In the United States discussions concerning the relationship between cult and culture have increased in frequency and intensity. The ten-year report of The Milwaukee Symposium for Church Composers (1992) includes a section on "Cross-Cultural Music Making."2 According to Edward Foley, the primary drafter of the Milwaukee report, The Snowbird Statement on Catholic Liturgical Music (1995) represents in part a reaction to, and perhaps a retrenchment from, many of the ideas presented in it. Under the auspices of the Lutheran World Federation, The Nairobi Statement on Worship and Culture (1996) reflects a much broader ethnic consultation combining the efforts of many representatives, who include the liturgical theologian Gordon Lathrop from the United States, and the Benedictine liturgical scholar Anscar Chupungco from the Philippines.3 One of the most systematic discussions of the relationship between worship and culture thus far, this document specifies four areas of interaction:

• Worship is transcultural. "The resurrected Christ whom we worship, and through whom by the power of the Holy Spirit we know the grace of the Triune God, transcends and indeed is beyond all cultures" (2.1). Transcultural elements extend to various aspects of worship as well as to the ordo or core liturgical structure of liturgy.

• Worship is contextual. "Jesus whom we worship was born into a specific culture of the world" (3.1). Borrowing from Chupungco's theories of liturgical inculturation, the contextual aspects of worship are derived from the principle of dynamic equivalence and creative assimilation. Dynamic equivalence involves "re-expressing components of Christian worship with something from a local culture that has an equal meaning, value, and function. Dynamic equivalence goes far beyond mere translation; it involves understanding the fundamental meanings both of elements of worship and of the local culture, and enabling the meanings and actions of worship to be 'encoded' and re-expressed in the language of local culture" (3.2). Creative assimilation requires "adding pertinent components of local culture to the liturgical ordo in order to enrich its original core" (3.4).
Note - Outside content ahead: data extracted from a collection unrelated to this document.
One subsystem of Path2Models BMID000000141795, a genome-scale metabolic model of Thermococcus gammatolerans (strain DSM 15229 / JCM 11827 / EJ3): 36 reactions and 58 genes.
The model assigns no subsystems; reactions are grouped by the KEGG pathway of their KEGG reaction. Arrows are two-way because the pipeline did not curate directions.

reaction | equation | compartment | EC | gene rule | PMID
D-fructose-1,6-bisphosphate D-glyceraldehyde-3-phosphate-lyase (glycerone-phosphate-forming) | D-fructofuranose 1,6-bisphosphate(4-) <-> D-glyceraldehyde 3-phosphate + glycerone phosphate | intracellular | 4.1.2.13 | fbp or fba or MetaCyc_GHFT_1785_MONOMER | -
D-glyceraldehyde-3-phosphate aldose-ketose-isomerase | glycerone phosphate <-> D-glyceraldehyde 3-phosphate | intracellular | 5.3.1.1 | tpiA or MetaCyc_GHFT_317_MONOMER | -
D-glyceraldehyde-3-phosphate:NAD+ oxidoreductase (phosphorylating) | H(+) + NADH(2-) + 3-phosphonato-D-glyceroyl phosphate(4-) <-> D-glyceraldehyde 3-phosphate + NAD(+) + phosphate | intracellular | 1.2.1.12, 1.2.1.13, 1.2.1.59 | TGAM_RS08445 | -
D-glyceraldehyde-3-phosphate:NADP+ oxidoreductase (phosphorylating) | H(+) + 3-phosphonato-D-glyceroyl phosphate(4-) + NADPH <-> NADP(+) + D-glyceraldehyde 3-phosphate + phosphate | intracellular | 1.2.1.13, 1.2.1.59 | TGAM_RS08445 or MetaCyc_GHFT_1698_MONOMER | -
D-glyceraldehyde-3-phosphate:ferredoxin oxidoreductase | 2 H(+) + 3-phospho-D-glycerate + 2 reduced ferredoxin <-> 2 oxidized ferredoxin + H2O + D-glyceraldehyde 3-phosphate | intracellular | 1.2.7.5, 1.2.7.6 | gor or TGAM_RS03760 or aor | -
D-glyceraldehyde 3-phosphate:NADP+ oxidoreductase | H2O + NADP(+) + D-glyceraldehyde 3-phosphate <-> 2 H(+) + 3-phospho-D-glycerate + NADPH | intracellular | 1.2.1.9 | gor or TGAM_RS03760 or aor | -
2-Phospho-D-glycerate 2,3-phosphomutase | 3-phospho-D-glycerate <-> 2-phospho-D-glycerate | intracellular | 5.4.2.1, 5.4.2.4 | TGAM_RS03745 or MetaCyc_GHFT_751_MONOMER | -
2-phospho-D-glycerate hydro-lyase (phosphoenolpyruvate-forming) | H2O + phosphoenolpyruvate <-> 2-phospho-D-glycerate | intracellular | 4.2.1.11 | eno or TGAM_RS09950 or MetaCyc_GHFT_77_MONOMER | -
ATP:3-phospho-D-glycerate 1-phosphotransferase | 3-phosphonato-D-glyceroyl phosphate(4-) + ADP <-> 3-phospho-D-glycerate + ATP | intracellular | 2.7.2.3 | TGAM_RS06675 or MetaCyc_GHFT_1345_MONOMER | -
pyruvate:ferredoxin 2-oxidoreductase (CoA-acetylating) | H(+) + CO(2) + reduced ferredoxin + acetyl-CoA(4-) <-> CoA + oxidized ferredoxin + pyruvate | intracellular | 1.2.7.-, 1.2.7.1 | porB or porA or porD or TGAM_RS01335 or porA or TGAM_RS01350 or MetaCyc_GHFT_265_MONOMER or MetaCyc_GHFT_266_MONOMER or MetaCyc_GHFT_267_MONOMER or MetaCyc_GHFT_271_MONOMER | -
ATP:pyruvate 2-O-phosphotransferase | pyruvate + ATP <-> H(+) + ADP + phosphoenolpyruvate | intracellular | 2.7.1.40 | pyk or ndk or ppsA or MetaCyc_GHFT_1579_MONOMER | -
GTP:oxaloacetate carboxy-lyase (adding GTP;phosphoenolpyruvate-forming) | H(+) + oxaloacetate + GTP <-> CO(2) + GDP(2-) + phosphoenolpyruvate | intracellular | 4.1.1.32 | TGAM_RS08950 or MetaCyc_GHFT_1803_MONOMER | -
ITP:oxaloacetate carboxy-lyase (adding ITP; phosphoenolpyruvate-forming) | H(+) + CO(2) + phosphoenolpyruvate + IDP <-> ITP(3-) + oxaloacetate | intracellular | 4.1.1.32, 4.1.1.49 | TGAM_RS08950 | -
ATP:oxaloacetate carboxy-lyase (transphosphorylating;phosphoenolpyruvate-forming) | CO(2) + ADP + phosphoenolpyruvate <-> ATP + oxaloacetate | intracellular | 4.1.1.49 | TGAM_RS08950 | -
pyruvate:thiamin diphosphate acetaldehydetransferase (decarboxylating) | H(+) + H(+) + pyruvate + Thiamine diphosphate <-> CO(2) + 2-Hydroxyethyl-ThPP | intracellular | 1.2.4.1, 2.2.1.6, 4.1.1.1 | porB or porA or porD or TGAM_RS01335 or porA or TGAM_RS01350 | -
R03270 | H(+) + [Dihydrolipoyllysine-residue acetyltransferase] S-acetyldihydrolipoyllysine + Thiamine diphosphate <-> 2-Hydroxyethyl-ThPP + Enzyme N6-(lipoyl)lysine | intracellular | 1.2.4.1 | porB or porA or porD or TGAM_RS01335 or porA or TGAM_RS01350 | -
enzyme N6-(dihydrolipoyl)lysine:NAD+ oxidoreductase | H(+) + NADH(2-) + Enzyme N6-(lipoyl)lysine <-> dihydrolipoylprotein + NAD(+) | intracellular | 1.8.1.4 | TGAM_RS06960 or TGAM_RS06965 or TGAM_RS06970 or TGAM_RS06985 or TGAM_RS06990 or TGAM_RS06995 or TGAM_RS07000 or porB or porA or porD or TGAM_RS01335 or porA or TGAM_RS01350 | -
acetyl-CoA:enzyme N6-(dihydrolipoyl)lysine S-acetyltransferase | dihydrolipoylprotein + acetyl-CoA(4-) <-> CoA + [Dihydrolipoyllysine-residue acetyltransferase] S-acetyldihydrolipoyllysine | intracellular | 2.3.1.12 | porB or porA or porD or TGAM_RS01335 or porA or TGAM_RS01350 | -
ethanol:NAD+ oxidoreductase | H(+) + NADH(2-) + acetaldehyde <-> ethanol + NAD(+) | intracellular | 1.1.1.1, 1.1.1.6, 1.1.1.71, 1.1.1.78 | - | -
D-Fructose-1,6-bisphosphate 1-phosphohydrolase | H2O + D-fructofuranose 1,6-bisphosphate(4-) <-> beta-D-fructofuranose 6-phosphate(2-) + phosphate | intracellular | 3.1.3.11 | fbp or TGAM_RS04175 or pfkC or MetaCyc_GHFT_125_MONOMER | -
alpha-D-Glucose 6-phosphate ketol-isomerase | beta-D-fructofuranose 6-phosphate(2-) <-> alpha-D-glucose 6-phosphate(2-) | intracellular | 5.3.1.9 | pgiA or MetaCyc_GHFT_1102_MONOMER | -
alpha-D-Glucose 1-phosphate 1,6-phosphomutase | alpha-D-glucose 6-phosphate(2-) <-> alpha-D-glucose 1-phosphate(2-) | intracellular | 5.4.2.10, 5.4.2.2, 5.4.2.5, 5.4.2.6, 5.4.2.8 | glmM or MetaCyc_GHFT_833_MONOMER | -
alpha-D-Glucose 6-phosphate ketol-isomerase | alpha-D-glucose 6-phosphate(2-) <-> beta-D-glucose 6-phosphate(2-) | intracellular | 5.1.3.15, 5.3.1.9 | pgiA | -
D-glucose-6-phosphate aldose-ketose-isomerase | beta-D-fructofuranose 6-phosphate(2-) <-> beta-D-glucose 6-phosphate(2-) | intracellular | 5.3.1.9 | pgiA or MetaCyc_GHFT_1102_MONOMER | -
ADP:D-glucose 6-phosphotransferase | H(+) + AMP + beta-D-glucose 6-phosphate(2-) <-> beta-D-glucose + ADP | intracellular | 2.7.1.147 | TGAM_RS04175 or pfkC or MetaCyc_GHFT_838_MONOMER | -
ATP:beta-D-glucose 6-phosphotransferase | H(+) + beta-D-glucose 6-phosphate(2-) + ADP <-> beta-D-glucose + ATP | intracellular | 2.7.1.1, 2.7.1.2 | TGAM_RS04175 or pfkC | -
Polyphosphate:D-glucose 6-phosphotransferase | beta-D-glucose + an oligophosphate <-> an oligophosphate + beta-D-glucose 6-phosphate(2-) | intracellular | 2.7.1.63 | TGAM_RS04175 or pfkC | -
Polyphosphate:D-glucose 6-phosphotransferase | an oligophosphate + alpha-D-glucose <-> an oligophosphate + alpha-D-glucose 6-phosphate(2-) | intracellular | 2.7.1.63 | TGAM_RS04175 or pfkC | -
ADP:D-glucose 6-phosphotransferase | H(+) + AMP + alpha-D-glucose 6-phosphate(2-) <-> ADP + alpha-D-glucose | intracellular | 2.7.1.147 | TGAM_RS04175 or pfkC | -
ATP:alpha-D-glucose 6-phosphotransferase | H(+) + alpha-D-glucose 6-phosphate(2-) + ADP <-> ATP + alpha-D-glucose | intracellular | 2.7.1.1, 2.7.1.2 | TGAM_RS04175 or pfkC | -
alpha-D-Glucose 6-phosphate phosphohydrolase | H2O + alpha-D-glucose 6-phosphate(2-) <-> phosphate + alpha-D-glucose | intracellular | 3.1.3.9 | TGAM_RS04175 or pfkC | -
D-glucose 1-epimerase | beta-D-glucose <-> alpha-D-glucose | intracellular | 5.1.3.3 | - | -
ADP:D-fructose-6-phosphate 1-phosphotransferase | H(+) + AMP + D-fructofuranose 1,6-bisphosphate(4-) <-> ADP + beta-D-fructofuranose 6-phosphate(2-) | intracellular | 2.7.1.146 | TGAM_RS04175 or pfkC or fbp or MetaCyc_GHFT_1492_MONOMER | -
ATP:D-fructose-6-phosphate 1-phosphotransferase | H(+) + D-fructofuranose 1,6-bisphosphate(4-) + ADP <-> ATP + beta-D-fructofuranose 6-phosphate(2-) | intracellular | 2.7.1.11 | fbp or TGAM_RS04175 or pfkC | -
Acetate:CoA ligase (ADP-forming) | CoA + acetate + ATP <-> acetyl-CoA(4-) + ADP + phosphate | intracellular | 6.2.1.13 | acs or TGAM_RS06520 or acs or MetaCyc_GHFT_222_MONOMER or MetaCyc_GHFT_290_MONOMER or MetaCyc_GHFT_437_MONOMER or MetaCyc_GHFT_761_MONOMER or MetaCyc_GHFT_762_MONOMER or MetaCyc_GHFT_1227_MONOMER or MetaCyc_GHFT_1314_MONOMER | -
Acetate:CoA ligase (AMP-forming) | diphosphate(3-) + AMP + acetyl-CoA(4-) <-> CoA + acetate + ATP | intracellular | 6.2.1.1 | acs or acs or TGAM_RS06520 or MetaCyc_GHFT_234_MONOMER | -

Genes: fbp, fba, MetaCyc_GHFT_1785_MONOMER, acs, TGAM_RS06520, MetaCyc_GHFT_222_MONOMER, MetaCyc_GHFT_290_MONOMER, MetaCyc_GHFT_437_MONOMER, MetaCyc_GHFT_761_MONOMER, MetaCyc_GHFT_762_MONOMER, MetaCyc_GHFT_1227_MONOMER, MetaCyc_GHFT_1314_MONOMER, pyk, ndk, ppsA, MetaCyc_GHFT_1579_MONOMER, eno, TGAM_RS09950, MetaCyc_GHFT_77_MONOMER, TGAM_RS03745, MetaCyc_GHFT_751_MONOMER, tpiA, MetaCyc_GHFT_317_MONOMER, TGAM_RS04175, pfkC, MetaCyc_GHFT_125_MONOMER, pgiA, MetaCyc_GHFT_1102_MONOMER, glmM, MetaCyc_GHFT_833_MONOMER, TGAM_RS06675, MetaCyc_GHFT_1345_MONOMER, TGAM_RS08950, MetaCyc_GHFT_1803_MONOMER, TGAM_RS08445, MetaCyc_GHFT_1698_MONOMER, gor, TGAM_RS03760, aor, porB, porA, porD, TGAM_RS01335, TGAM_RS01350, MetaCyc_GHFT_265_MONOMER, MetaCyc_GHFT_266_MONOMER, MetaCyc_GHFT_267_MONOMER, MetaCyc_GHFT_271_MONOMER, MetaCyc_GHFT_234_MONOMER, MetaCyc_GHFT_1492_MONOMER, MetaCyc_GHFT_838_MONOMER, TGAM_RS06960, TGAM_RS06965, TGAM_RS06970, TGAM_RS06985, TGAM_RS06990, TGAM_RS06995, TGAM_RS07000

Subsystem: Glycolysis / Gluconeogenesis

• Worship is also counter-cultural. Based on Romans 12:2, the Nairobi Statement suggests that "Jesus Christ came to transform all people and all cultures, and calls us not to conform to the world, but to be transformed with it" (4.1). Furthermore, a counter-cultural perspective "also involves the transformation of cultural patterns which idolize the self or the local group at the expense of a wider humanity, or which give central place to the acquisition of wealth at the expense of the care of the earth and its poor" (4.2).

• Finally, worship is cross-cultural. "Jesus came to be the Savior of all people. He welcomes the treasures of earthly cultures into the city of God" (5.1). The document states that "care should be taken that the music, art, architecture, gestures and postures, and other elements of different cultures are understood and respected when they are used by churches elsewhere in the world" (5.2).

These four criteria together provide insight into how liturgy and culture may be effectively woven together in the worship experience. While all are important and essential in any analysis, I will focus on contextual and cross-cultural aspects of congregational singing. What and how we sing in worship is a significant aspect of liturgical inculturation.

Aylward Shorter defines inculturation as "the on-going dialogue between faith and culture or cultures. More fully, it is the creative and dynamic relationship between the Christian message and a culture or cultures."4 Anscar Chupungco enlarges on this definition: Inculturation is a "process of reciprocal assimilation between Christianity and culture and the resulting interior transformation of culture on the one hand and the rooting of Christianity in culture on the other....[This] process of interaction and mutual assimilation brings progress to both [worship and culture]; it does not cause mutual extinction."5 Using these definitions as a guide, I propose to look at inculturation through selected congregational songs.